St John’s Hospital in Bath has launched a £4m social investment programme to support local charities and social enterprises with social, cultural and environmental aims.

The charity, which was founded in 1174 to provide refuge for the elderly, poor and sick, and provides almshouse accommodation at sites in and near the city centre, said loans from £25,000 will be available over the next four years.

The programme is designed to help local people and communities make a step change in the services they provide.
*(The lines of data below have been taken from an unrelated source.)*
78. Glycerophosphodiester phosphodiesterase (Glycerophosphoglycerol), EC 3.1.4.46
   Glycerophosphoglycerol + H2O -> Glycerol + Glycerol 3-phosphate + H+  (cytosol)
   Genes: WP_070078560.1

79. Glycerophosphodiester phosphodiesterase (Glycerophosphoinositol), EC 3.1.4.44
   Sn-Glycero-3-phospho-1-inositol + H2O -> Glycerol 3-phosphate + H+ + Myo-Inositol  (periplasm)

80. Phosphatidylglycerol phosphate phosphatase (periplasm, n-C14:0), EC 3.1.3.27
   H2O + Phosphatidylglycerophosphate (didodecanoyl, n-C12:0) -> Phosphatidylglycerol (didodecanoyl, n-C12:0) + Phosphate  (periplasm)
   Genes: WP_070077691.1

81. Cardiolipin synthase (periplasmic, n-C12:0)
   2 Phosphatidylglycerol (didodecanoyl, n-C12:0) <-> Cardiolipin (tetradodecanoyl, n-C12:0) + Glycerol  (periplasm)
   Genes: WP_070079452.1 or WP_083251517.1

82. Cardiolipin hydrolase (periplasm, n-C12:0)
   Cardiolipin (tetradodecanoyl, n-C12:0) + H2O -> H+ + 1,2-didodecanoyl-sn-glycerol 3-phosphate + Phosphatidylglycerol (didodecanoyl, n-C12:0)  (periplasm)

83. Phospholipase A2 (phosphatidate, n-C12:0) (periplasm), EC 3.1.1.4
   H2O + 1,2-didodecanoyl-sn-glycerol 3-phosphate -> 1-dodecanoyl-sn-glycerol 3-phosphate + Dodecanoate (n-C12:0) + H+  (periplasm)

84. Lysophospholipase L1 (2-acylglycerophosphotidate, n-C12:0) (periplasm), EC 3.1.1.5
   1-dodecanoyl-sn-glycerol 3-phosphate + H2O -> Dodecanoate (n-C12:0) + Glycerol 3-phosphate + H+  (periplasm)
   Genes: WP_070078251.1

85. Phospholipase A2 (phosphatidylglycerol, n-C12:0) (periplasm)
   H2O + Phosphatidylglycerol (didodecanoyl, n-C12:0) -> 1-Acyl-sn-glycero-3-phosphoglycerol (n-C12:0) + Dodecanoate (n-C12:0) + H+  (periplasm)

86. Lysophospholipase L1 (2-acylglycerophosphoglycerol, n-C12:0) (periplasm)
   1-Acyl-sn-glycero-3-phosphoglycerol (n-C12:0) + H2O -> Dodecanoate (n-C12:0) + Glycerophosphoglycerol + H+  (periplasm)
   Genes: WP_070078251.1

87. Cardiolipin synthase (periplasmic, n-C14:0)
   2 Phosphatidylglycerol (ditetradecanoyl, n-C14:0) <-> Cardiolipin (tetratetradecanoyl, n-C14:0) + Glycerol  (periplasm)
   Genes: WP_070079452.1 or WP_083251517.1

88. Cardiolipin hydrolase (periplasm, n-C14:0)
   Cardiolipin (tetratetradecanoyl, n-C14:0) + H2O -> H+ + 1,2-ditetradecanoyl-sn-glycerol 3-phosphate + Phosphatidylglycerol (ditetradecanoyl, n-C14:0)  (periplasm)

89. Phospholipase A2 (phosphatidate, n-C14:0) (periplasm), EC 3.1.1.4
   H2O + 1,2-ditetradecanoyl-sn-glycerol 3-phosphate -> 1-tetradecanoyl-sn-glycerol 3-phosphate + H+ + Tetradecanoate (n-C14:0)  (periplasm)

90. Lysophospholipase L1 (2-acylglycerophosphotidate, n-C14:0) (periplasm), EC 3.1.1.5
   1-tetradecanoyl-sn-glycerol 3-phosphate + H2O -> Glycerol 3-phosphate + H+ + Tetradecanoate (n-C14:0)  (periplasm)
   Genes: WP_070078251.1

91. Cardiolipin synthase (periplasmic, n-C14:1)
   2 Phosphatidylglycerol (ditetradec-7-enoyl, n-C14:1) <-> Cardiolipin (tetratetradec-7-enoyl, n-C14:1) + Glycerol  (periplasm)
   Genes: WP_070079452.1 or WP_083251517.1

92. Cardiolipin hydrolase (periplasm, n-C14:1)
   Cardiolipin (tetratetradec-7-enoyl, n-C14:1) + H2O -> H+ + 1,2-ditetradec-7-enoyl-sn-glycerol 3-phosphate + Phosphatidylglycerol (ditetradec-7-enoyl, n-C14:1)  (periplasm)

93. Phospholipase A2 (phosphatidate, n-C14:1) (periplasm), EC 3.1.1.4
   H2O + 1,2-ditetradec-7-enoyl-sn-glycerol 3-phosphate -> 1-tetradec-7-enoyl-sn-glycerol 3-phosphate + H+ + Tetradecenoate (n-C14:1)  (periplasm)

94. Lysophospholipase L1 (2-acylglycerophosphotidate, n-C14:1) (periplasm), EC 3.1.1.5
   1-tetradec-7-enoyl-sn-glycerol 3-phosphate + H2O -> Glycerol 3-phosphate + H+ + Tetradecenoate (n-C14:1)  (periplasm)
   Genes: WP_070078251.1

95. Cardiolipin synthase (periplasmic, n-C16:0)
   2 Phosphatidylglycerol (dihexadecanoyl, n-C16:0) <-> Cardiolipin (tetrahexadecanoyl, n-C16:0) + Glycerol  (periplasm)
   Genes: WP_070079452.1 or WP_083251517.1

96. Cardiolipin hydrolase (periplasm, n-C16:0)
   Cardiolipin (tetrahexadecanoyl, n-C16:0) + H2O -> H+ + 1,2-dihexadecanoyl-sn-glycerol 3-phosphate + Phosphatidylglycerol (dihexadecanoyl, n-C16:0)  (periplasm)

97. Phospholipase A2 (phosphatidate, n-C16:0) (periplasm), EC 3.1.1.4
   H2O + 1,2-dihexadecanoyl-sn-glycerol 3-phosphate -> 1-hexadecanoyl-sn-glycerol 3-phosphate + H+ + Hexadecanoate (n-C16:0)  (periplasm)

98. Lysophospholipase L1 (2-acylglycerophosphotidate, n-C16:0) (periplasm), EC 3.1.1.5
   1-hexadecanoyl-sn-glycerol 3-phosphate + H2O -> Glycerol 3-phosphate + H+ + Hexadecanoate (n-C16:0)  (periplasm)
   Genes: WP_070078251.1

99. Cardiolipin synthase (periplasmic, n-C16:1)
   2 Phosphatidylglycerol (dihexadec-9-enoyl, n-C16:1) <-> Cardiolipin (tetrahexadec-9-enoyl, n-C16:1) + Glycerol  (periplasm)
   Genes: WP_070079452.1 or WP_083251517.1

100. Cardiolipin hydrolase (periplasm, n-C16:1)
   Cardiolipin (tetrahexadec-9-enoyl, n-C16:1) + H2O -> H+ + 1,2-dihexadec-9-enoyl-sn-glycerol 3-phosphate + Phosphatidylglycerol (dihexadec-9-enoyl, n-C16:1)  (periplasm)

101. Phospholipase A2 (phosphatidate, n-C16:1) (periplasm)
   H2O + 1,2-dihexadec-9-enoyl-sn-glycerol 3-phosphate -> 1-hexadec-9-enoyl-sn-glycerol 3-phosphate + H+ + Hexadecenoate (n-C16:1)  (periplasm)

102. Lysophospholipase L1 (2-acylglycerophosphotidate, n-C16:1) (periplasm)
   1-hexadec-9-enoyl-sn-glycerol 3-phosphate + H2O -> Glycerol 3-phosphate + H+ + Hexadecenoate (n-C16:1)  (periplasm)
   Genes: WP_070078251.1

103. Cardiolipin synthase (periplasmic, n-C18:0)
   2 Phosphatidylglycerol (dioctadecanoyl, n-C18:0) <-> Cardiolipin (tetraoctadecanoyl, n-C18:0) + Glycerol  (periplasm)
   Genes: WP_070079452.1 or WP_083251517.1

Loans can be used to grow and develop the organisation, support day-to-day expenses needed to set up a new project, buy and refurbish a property, employ more people, and buy vehicles and other equipment, St John’s said.
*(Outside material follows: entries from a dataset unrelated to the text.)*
RNA Polymerase II Transcription

Organism: Schizosaccharomyces pombe
Source: Reactome R-SPO-73857; GO: transcription by RNA polymerase II (GO:0006366)

Inferred computationally, by protein orthology, from the curated human pathway; names of forms and residue numbers follow that pathway's proteins.

PMID: 26789250, 14969722

Part of: Gene expression (Transcription)
Child pathways:
- RNA Polymerase II Transcription Pre-Initiation And Promoter Opening
- RNA Polymerase II Transcription Initiation And Promoter Clearance
- RNA polymerase II transcribes snRNA genes
- RNA Pol II CTD phosphorylation and interaction with CE
- Generic Transcription Pathway
- RNA Polymerase II Transcription Elongation
- RNA Polymerase II Pre-transcription Events

Members (sub-pathways included) (108): SPAC2G11.14, SPAC6B12.03c, SPAP8A3.10, SPBC119.18, SPBC15C4.03, SPBC36.10, amk2, bet4, bit61, bye1, byr1, cbc1, cbc2, cbs2, cdc25, cdk9, ceg1, cka1, ckb2, crk1, cyr1, eaf6, elc1, fcp1, its3, kin1, krp1, ksg1, lsc1, lsk1, mcs2, mst1, mst2, nto1, pch1, pcm1, pgi1, pgr1, pin1, plo1, pmh1, png1, png2, pob3, pom1, pop3, ppk16, ppk25, ppk5, ppk9, ptb1, ptr8, rad15, rad24, rad25, rad3, rpb1, rpb10, rpb11, rpb2, rpb3, rpb4, rpb5, rpb6, rpb7, rpb8, rpb9, rpc10, sck1, sck2, sin1, skh1, spt16, spt4, spt5, ssl1, ssp2, ste20, sua7, taf10, taf11, taf12, taf13, taf2, taf5, taf6, taf7, taf73, taf9, tbp1, tel1, tfa1, tfa2, tfb1, tfb2, tfb4, tfb5, tfg1, tfg2, tfs1, toa1, toa2, tor2, tpx1, tsc1, tsc2, wis1, zwf1
Genes: WP_039105294.1, WP_039104920.1, WP_039104921.1, WP_039104923.1, WP_052236845.1, WP_039103503.1, WP_039105449.1, WP_052236706.1, WP_082018353.1, WP_039105265.1, WP_039103492.1, WP_039105012.1, WP_039105621.1, WP_052236913.1, WP_039103548.1, WP_039103231.1, WP_039103233.1, WP_039105038.1, WP_039105040.1, WP_039104407.1, WP_039104408.1, WP_082018237.1, WP_039105133.1, WP_039105135.1, WP_039105137.1, WP_039106821.1, WP_052236842.1, WP_000599533.1, WP_039104212.1, WP_039103425.1, WP_039104726.1, WP_039103263.1, WP_039103264.1, WP_082018327.1, WP_039104792.1, WP_039103297.1, WP_052236655.1, WP_039106639.1, WP_039104341.1, WP_039104342.1, WP_039106621.1, WP_039106623.1, WP_039106323.1, WP_039103817.1, WP_039103227.1, WP_039103858.1, WP_039104708.1, WP_039104719.1, WP_082018256.1, WP_039103235.1, WP_039106120.1, WP_082018326.1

Sue Cooper, the charity’s head of social investment, said the programme was being launched to help struggling charities and social enterprises sustain their services.
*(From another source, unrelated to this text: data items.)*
Aminosugar metabolism in Paraclostridium bifermentans Cbm
Subsystem of AGORA2 Paraclostridium bifermentans Cbm, a genome-scale metabolic model of Paraclostridium bifermentans Cbm, version 2.01. It holds 12 reactions and 17 genes.
Reactions are grouped by the subsystem they have in other AGORA2 strains.

1. Hexosaminidase, EC 3.2.1.52
   N,N-diacetylchitobiose + H2O <=> 2 N-acetyl-D-glucosamine  (cytoplasm)
   Genes: Paraclostridium_bifermentans_Cbm__.RAST.CDS.3268

2. UDP-N-Acetylglucosamine Diphosphorylase, EC 2.7.7.23
   N-Acetyl-D-glucosamine 1-phosphate + H+ + UTP => Diphosphate + UDP-N-acetyl-alpha-D-glucosamine(2-)  (cytoplasm)
   Genes: Paraclostridium_bifermentans_Cbm__.RAST.CDS.2128 and Paraclostridium_bifermentans_Cbm__.RAST.CDS.2128

3. UDP-N-acetylglucosamine 2-epimerase, EC 5.1.3.14
   UDP-N-acetyl-alpha-D-glucosamine(2-) <=> UDP-N-acetyl-D-mannosamine  (cytoplasm)
   Genes: Paraclostridium_bifermentans_Cbm__.RAST.CDS.3501 or Paraclostridium_bifermentans_Cbm__.RAST.CDS.101 or Paraclostridium_bifermentans_Cbm__.RAST.CDS.93 or Paraclostridium_bifermentans_Cbm__.RAST.CDS.1507

4. beta-1,4-N-acetylmannosaminyltransferase, EC 2.4.1.187
   UDP-N-acetyl-D-mannosamine + Undecaprenyl diphospho N-acetyl-glucosamine <=> N-Acetyl-beta-D-mannosaminyl-1,4-N-acetyl-D- glucosaminyldiphosphoundecaprenol + H+ + UDP  (cytoplasm)

5. UDP-N-acetyl-D-glucosamine 2-epimerase (Hydrolysis), EC 3.2.1.183, 5.1.3.14, 5.1.3.7
   H2O + UDP-N-acetyl-alpha-D-glucosamine(2-) <=> N-acetyl-D-mannosamine + H+ + UDP  (cytoplasm)
   Genes: Paraclostridium_bifermentans_Cbm__.RAST.CDS.3501 or Paraclostridium_bifermentans_Cbm__.RAST.CDS.101 or Paraclostridium_bifermentans_Cbm__.RAST.CDS.1507 or Paraclostridium_bifermentans_Cbm__.RAST.CDS.93

6. N-Acetyl-D-Mannosamine Kinase, EC 2.7.1.60
   N-acetyl-D-mannosamine + ATP => N-acetyl-D-mannosamine 6-phosphate(2-) + ADP + H+  (cytoplasm)
   Genes: Paraclostridium_bifermentans_Cbm__.RAST.CDS.2301 or Paraclostridium_bifermentans_Cbm__.RAST.CDS.2439

7. N-acetylmannosamine 6-phosphate epimerase, EC 5.1.3.9
   N-acetyl-D-mannosamine 6-phosphate(2-) <=> N-acetyl-D-glucosamine 6-phosphate(2-)  (cytoplasm)
   Genes: Paraclostridium_bifermentans_Cbm__.RAST.CDS.300

8. N-Acetylglucosamine-6-Phosphate Deacetylase, EC 3.5.1.25
   N-acetyl-D-glucosamine 6-phosphate(2-) + H2O => Acetate + D-Glucosamine 6-phosphate  (cytoplasm)
   Genes: Paraclostridium_bifermentans_Cbm__.RAST.CDS.1515

9. Glucosamine-6-Phosphate Deaminase, EC 3.5.99.6
   D-Glucosamine 6-phosphate + H2O => D-Fructose 6-phosphate + Ammonium  (cytoplasm)
   Genes: Paraclostridium_bifermentans_Cbm__.RAST.CDS.1514

10. Glutamine-Fructose-6-Phosphate Transaminase, EC 2.6.1.16
   D-Fructose 6-phosphate + L-glutamine => D-Glucosamine 6-phosphate + L-glutamate  (cytoplasm)
   Genes: Paraclostridium_bifermentans_Cbm__.RAST.CDS.2205

11. UDP-N-Acetylglucosamine 4-Epimerase, EC 5.1.3.7
   UDP-N-acetyl-alpha-D-glucosamine(2-) <=> UDP-N-acetyl-D-galactosamine(2-)  (cytoplasm)
   Genes: Paraclostridium_bifermentans_Cbm__.RAST.CDS.2962 or Paraclostridium_bifermentans_Cbm__.RAST.CDS.2671

12. UDP-N-acetylglucosamine 1-carboxyvinyltransferase (EC 2.5.1.7)
   Phosphoenolpyruvate + UDP-N-acetyl-alpha-D-glucosamine(2-) <=> phosphate + UDP-N-acetyl-3-O-(1-carboxyvinyl)-D-glucosamine  (cytoplasm)
   Genes: Paraclostridium_bifermentans_Cbm__.RAST.CDS.2207 or Paraclostridium_bifermentans_Cbm__.RAST.CDS.2731 or Paraclostridium_bifermentans_Cbm__.RAST.CDS.2346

The new fund will operate alongside the charity’s existing grants programme, which has been running for more than 20 years and last year made grants totalling £450,000 to individuals and organisations working with disadvantaged people.
 
Cooper said: “St John’s has engaged with a wide range of local charities through its community grants programme and identified a number of organisations with turnover that was too large to qualify for a grant, but who were struggling to access capital to help them sustain their services.

“A fund such as this enables social enterprises to expand in a way that makes them more resilient, able to deliver more and wider services and ultimately be more sustainable, rather than relying on smaller one off grants.

“These are loans that will make a considerable difference to the impact enterprises can make on the local community by enabling them, for instance, to purchase equipment, expand premises or employ more people.”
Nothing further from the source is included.